Yet, when comedian Seth Rogen casually told US comedian Marc Maron on his podcast WTF, “you don’t keep all your Jews in one basket… it makes no sense whatsoever”, a tempest in a teapot coursed across the Jewish community.
Comedians are meant to ruffle feathers, transgress barriers, and smash idols, perhaps Jewish comedians in particular. The power of comedy is that, while essayist Peter Beinart controversially laid out his advocacy of a one-state solution in 7,000 words, Rogen’s transgressive views could be expressed in a few phrases.
Yet, with or without the ensuing controversy, Rogen’s comedic expression, as well as Beinart’s more intellectually rigorous approach, is to be celebrated as instrinsically and fundamentally Jewish.
Judaism is rooted in iconoclasm. Our founding myth is that of Abraham smashing the idols in his father’s shop. Moses came down from Mount Sinai to encounter the golden calf which he ground to dust. Ancient Jewish history is one of wise prophets railing against the masses who continually return to idol worship.
Idols, in their physical form, are merely a concretisation of ideology, rigidly deployed belief systems enforcing adherence and conformity, leading to what the Haggadah calls “slavery to our own emotions… slavery to intolerance and prejudice.” Idolatry is characterised by a hardening of views and its adherents are motivated by fear. When challenged, their first recourse is to anger.
Today, prophets are hard to find and the job of idol smashing is left to comedians. And, at times, to six-year-olds.
When my older son entered year one in a Miami public school, he refused to stand for the Pledge of Allegiance that American children recite daily. I was summoned to meet with the teacher. My son explained that “they treat that flag as if it was god”. As the teacher, a reasonable young woman, was unable to find fault with that argument, a compromise was reached.
How many Jews treat the Jewish flag and the soil of Israel as holy symbols, engaging unwittingly in a form of idolatry? Is it any wonder that they react angrily when it is suggested that a Jewish state in Israel might not be the best or only homeland for our people or that equal justice might be the right of Palestinians?
The creative output of comedians and cultural figures have long been key contributions the Jewish people have made toward the breaking of sacred cows and the expansion of cultural understanding. Rogen stands two generations up on the shoulders of Lenny Bruce who risked arrest to be able to speak simple truths about American society.
Bruce himself followed the Beat poet Allen Ginsberg who fought a court battle to prevent censorship of his ground-breaking work Howl. Bob Dylan was booed at the Newport Folk Festival for playing electric instead of his familiar acoustic-folk. And Philip Roth fought censorship battles here in Australia over the release of his novel Portnoy’s Complaint.
But Seth Rogen is no Lenny Bruce, no Ginsberg. Nor is he an Amy Schumer, who rose to stardom with cutting edge insights on sex, femininity, and rape culture. And he is certainly no Sacha Baron Cohen, whose work is always pointedly targeted, although Rogen was a writer on Cohen’s Da Ali G Show, for which he won an Emmy nomination.

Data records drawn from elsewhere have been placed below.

gluconeogenesis I

Organism: Sorghum bicolor
Source: SorghumBicolorCyc table of 20230103 (computationally predicted pathway/genome database)

Identifier: GLUCONEO-PWY
Pathway class: Gluconeogenesis
Linked pathways: (S)-malate -> acetyl-CoA + H2O + glyoxylate => H+ + (S)-malate + coenzyme A
Evidence in the reference record: experimental

Summary (from the reference record of this pathway):
Gluconeogenesis is the generation of glucose from non-sugar carbon substrates like pyruvate, lactate, glycerol and a variety of amino acids. The conversion of amino acids into sugars occurs through the release of acetyl-CoA during their oxidation (e.g. fatty acid β-oxidation II (peroxisome)), which is then converted into oxaloacetate via the glyoxylate cycle. Pyruvate orthophosphate dikinase (PPDK), which catalyzes the conversion of pyruvate into phosphoenolpyruvate (PEP), is known for its role in C4 photosynthesis but has no established function in C3 plants. In Arabidopsis thaliana, one gene is thought to encode this enzyme. It has been proposed that it might provide a source of PEP to gluconeogenesis although this remains to be ascertained [PMID 16915520]. Although many of the steps in the gluconeogenesis pathways are shared with those of the glycolysis IV (plant cytosol), gluconeogenesis cannot be considered as a reversible occurrence of glycolysis because the three irreversible steps in glycolysis are bypassed in gluconeogenesis. Indeed, this mechanism ensures that both pathways do not function at the same time. One of these bypasses is the conversion step from fructose 1,6-bisphosphate to β-D-fructofuranose 6-phosphate: the glycolytic reaction is irreversibly catalyzed by phosphofructokinase, whereas, in gluconeogenesis, this is performed by a fructose-1.6-bisphosphatase. Further details concerning the regulation of gluconeogenesis/glycolysis can be found in. Note: The existence of this pathway in poplar has been computationally predicted. A preliminary review by a curator, based on various criteria, indicates that the pathway might be relevant in poplar. Nevertheless, the existence of this pathway in poplar has not been experimentally verified. For more information on the pathway please refer to the corresponding PlantCyc pathway linked to this page.

Reaction steps:
1. (S)-malate + NAD+ <=> oxaloacetate + NADH + H+ (EC 1.1.1.37; MALATE-DEH-RXN)
   enzyme: malate dehydrogenase, encoded by Sobic.003G238500, Sobic.009G240700, Sobic.008G186200, Sobic.007G137600, Sobic.001G073900, Sobic.001G219300, Sobic.006G170800, Sobic.002G385700, Sobic.002G309400
2. oxaloacetate + ATP <=> CO2 + phosphoenolpyruvate + ADP (EC 4.1.1.49; PEPCARBOXYKIN-RXN)
   enzyme: phosphoenolpyruvate carboxykinase (ATP), encoded by Sobic.004G338000, Sobic.001G432800, Sobic.006G198400
3. (S)-malate + NAD+ => pyruvate + CO2 + NADH (EC 1.1.1.38; 1.1.1.39-RXN)
   enzyme: malate dehydrogenase, NAD-requiring, encoded by Sobic.002G309400
4. (S)-malate + NADP+ => pyruvate + CO2 + NADPH (EC 1.1.1.40; MALIC-NADP-RXN)
   enzyme: malate dehydrogenase, encoded by Sobic.007G166300, Sobic.007G166200, Sobic.005G154850, Sobic.009G069600, Sobic.009G108700, Sobic.003G280900, Sobic.003G292400, Sobic.003G036200, Sobic.003G036000
5. H2O + pyruvate + ATP <=> 2 H+ + phosphate + phosphoenolpyruvate + AMP (EC 2.7.9.2; PEPSYNTH-RXN)
   no enzyme is linked to this step in the database
   follows step 3
6. phosphoenolpyruvate + H2O <=> 2-phospho-D-glycerate (EC 4.2.1.11; 2PGADEHYDRAT-RXN)
   enzyme: enolase, encoded by Sobic.010G027000, Sobic.010G026925, Sobic.001G426100, Sobic.002G186900
   follows step 2
7. 2-phospho-D-glycerate <=> 3-phospho-D-glycerate (EC 5.4.2.12; 3PGAREARR-RXN)
   enzyme: 2,3-bisphosphoglycerate-independent phosphoglycerate mutase, encoded by Sobic.003G336000, Sobic.008G116600, Sobic.001G384100
8. 3-phospho-D-glycerate + ATP <=> 3-phospho-D-glyceroyl phosphate + ADP (EC 2.7.2.3; PHOSGLYPHOS-RXN)
   enzyme: phosphoglycerate kinase, encoded by Sobic.010G221800, Sobic.009G183700, Sobic.004G055200, Sobic.001G236800
9. H+ + 3-phospho-D-glyceroyl phosphate + NADH <=> D-glyceraldehyde 3-phosphate + phosphate + NAD+ (EC 1.2.1.12; GAPOXNPHOSPHN-RXN)
   enzyme: glyceraldehyde-3-phosphate dehydrogenase, encoded by Sobic.010G262466, Sobic.010G262500, Sobic.010G262433, Sobic.010G100200, Sobic.009G016700, Sobic.005G159000, Sobic.004G056400, Sobic.004G205100, Sobic.007G025400
10. glycerone phosphate <=> D-glyceraldehyde 3-phosphate (EC 5.3.1.1; TRIOSEPISOMERIZATION-RXN)
   enzyme: triose-phosphate isomerase, encoded by Sobic.003G072300, Sobic.003G352300, Sobic.002G277100
   follows step 11
11. glycerone phosphate + D-glyceraldehyde 3-phosphate <=> β-D-fructofuranose 1,6-bisphosphate (EC 4.1.2.13; F16ALDOLASE-RXN)
   enzyme: fructose-bisphosphate aldolase, encoded by Sobic.010G188300, Sobic.003G096000, Sobic.003G393900, Sobic.005G056400, Sobic.008G053200, Sobic.004G146000
   follows step 9
12. β-D-fructofuranose 1,6-bisphosphate + H2O => β-D-fructofuranose 6-phosphate + phosphate (EC 3.1.3.11; F16BDEPHOS-RXN; location: periplasm (sensu Gram-negative Bacteria), cytosol)
   enzyme: fructose-1,6-bisphosphatase, encoded by Sobic.010G219700, Sobic.003G367500, Sobic.009G152700, Sobic.001G425400
13. β-D-fructofuranose 6-phosphate <=> α-D-glucose 6-phosphate (EC 5.3.1.9; PGLUCISOM-RXN)
   enzyme: glucose-6-phosphate isomerase, encoded by Sobic.001G071800, Sobic.002G230600

Genes (56): Sobic.003G238500, Sobic.009G240700, Sobic.008G186200, Sobic.007G137600, Sobic.001G073900, Sobic.001G219300, Sobic.006G170800, Sobic.002G385700, Sobic.002G309400, Sobic.004G338000, Sobic.001G432800, Sobic.006G198400, Sobic.007G166300, Sobic.007G166200, Sobic.005G154850, Sobic.009G069600, Sobic.009G108700, Sobic.003G280900, Sobic.003G292400, Sobic.003G036200, Sobic.003G036000, Sobic.010G027000, Sobic.010G026925, Sobic.001G426100, Sobic.002G186900, Sobic.003G336000, Sobic.008G116600, Sobic.001G384100, Sobic.010G221800, Sobic.009G183700, Sobic.004G055200, Sobic.001G236800, Sobic.010G262466, Sobic.010G262500, Sobic.010G262433, Sobic.010G100200, Sobic.009G016700, Sobic.005G159000, Sobic.004G056400, Sobic.004G205100, Sobic.007G025400, Sobic.003G072300, Sobic.003G352300, Sobic.002G277100, Sobic.010G188300, Sobic.003G096000, Sobic.003G393900, Sobic.005G056400, Sobic.008G053200, Sobic.004G146000, Sobic.010G219700, Sobic.003G367500, Sobic.009G152700, Sobic.001G425400, Sobic.001G071800, Sobic.002G230600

Rogen is the affable schlemiel, a bit perverse, occasionally offensive, but still the guy who winds up with Katherine Heigl in the end of Knocked Up or who must come to grips with everyone’s Jewish mother, as portrayed by Barbra Streisand in The Guilt Trip. His raunchiest performance was voicing the highly unfiltered animated alien in the sci-fi comedy Paul. While, Rogen is no milquetoast like Jerry Seinfeld, he is a comedian unlikely to stir controversy.
The fact that Rogen’s persona is so much that of an everyman makes his comments all the more challenging to those they affront. If Seth Rogen can so casually express these views, how many thousands more might share them?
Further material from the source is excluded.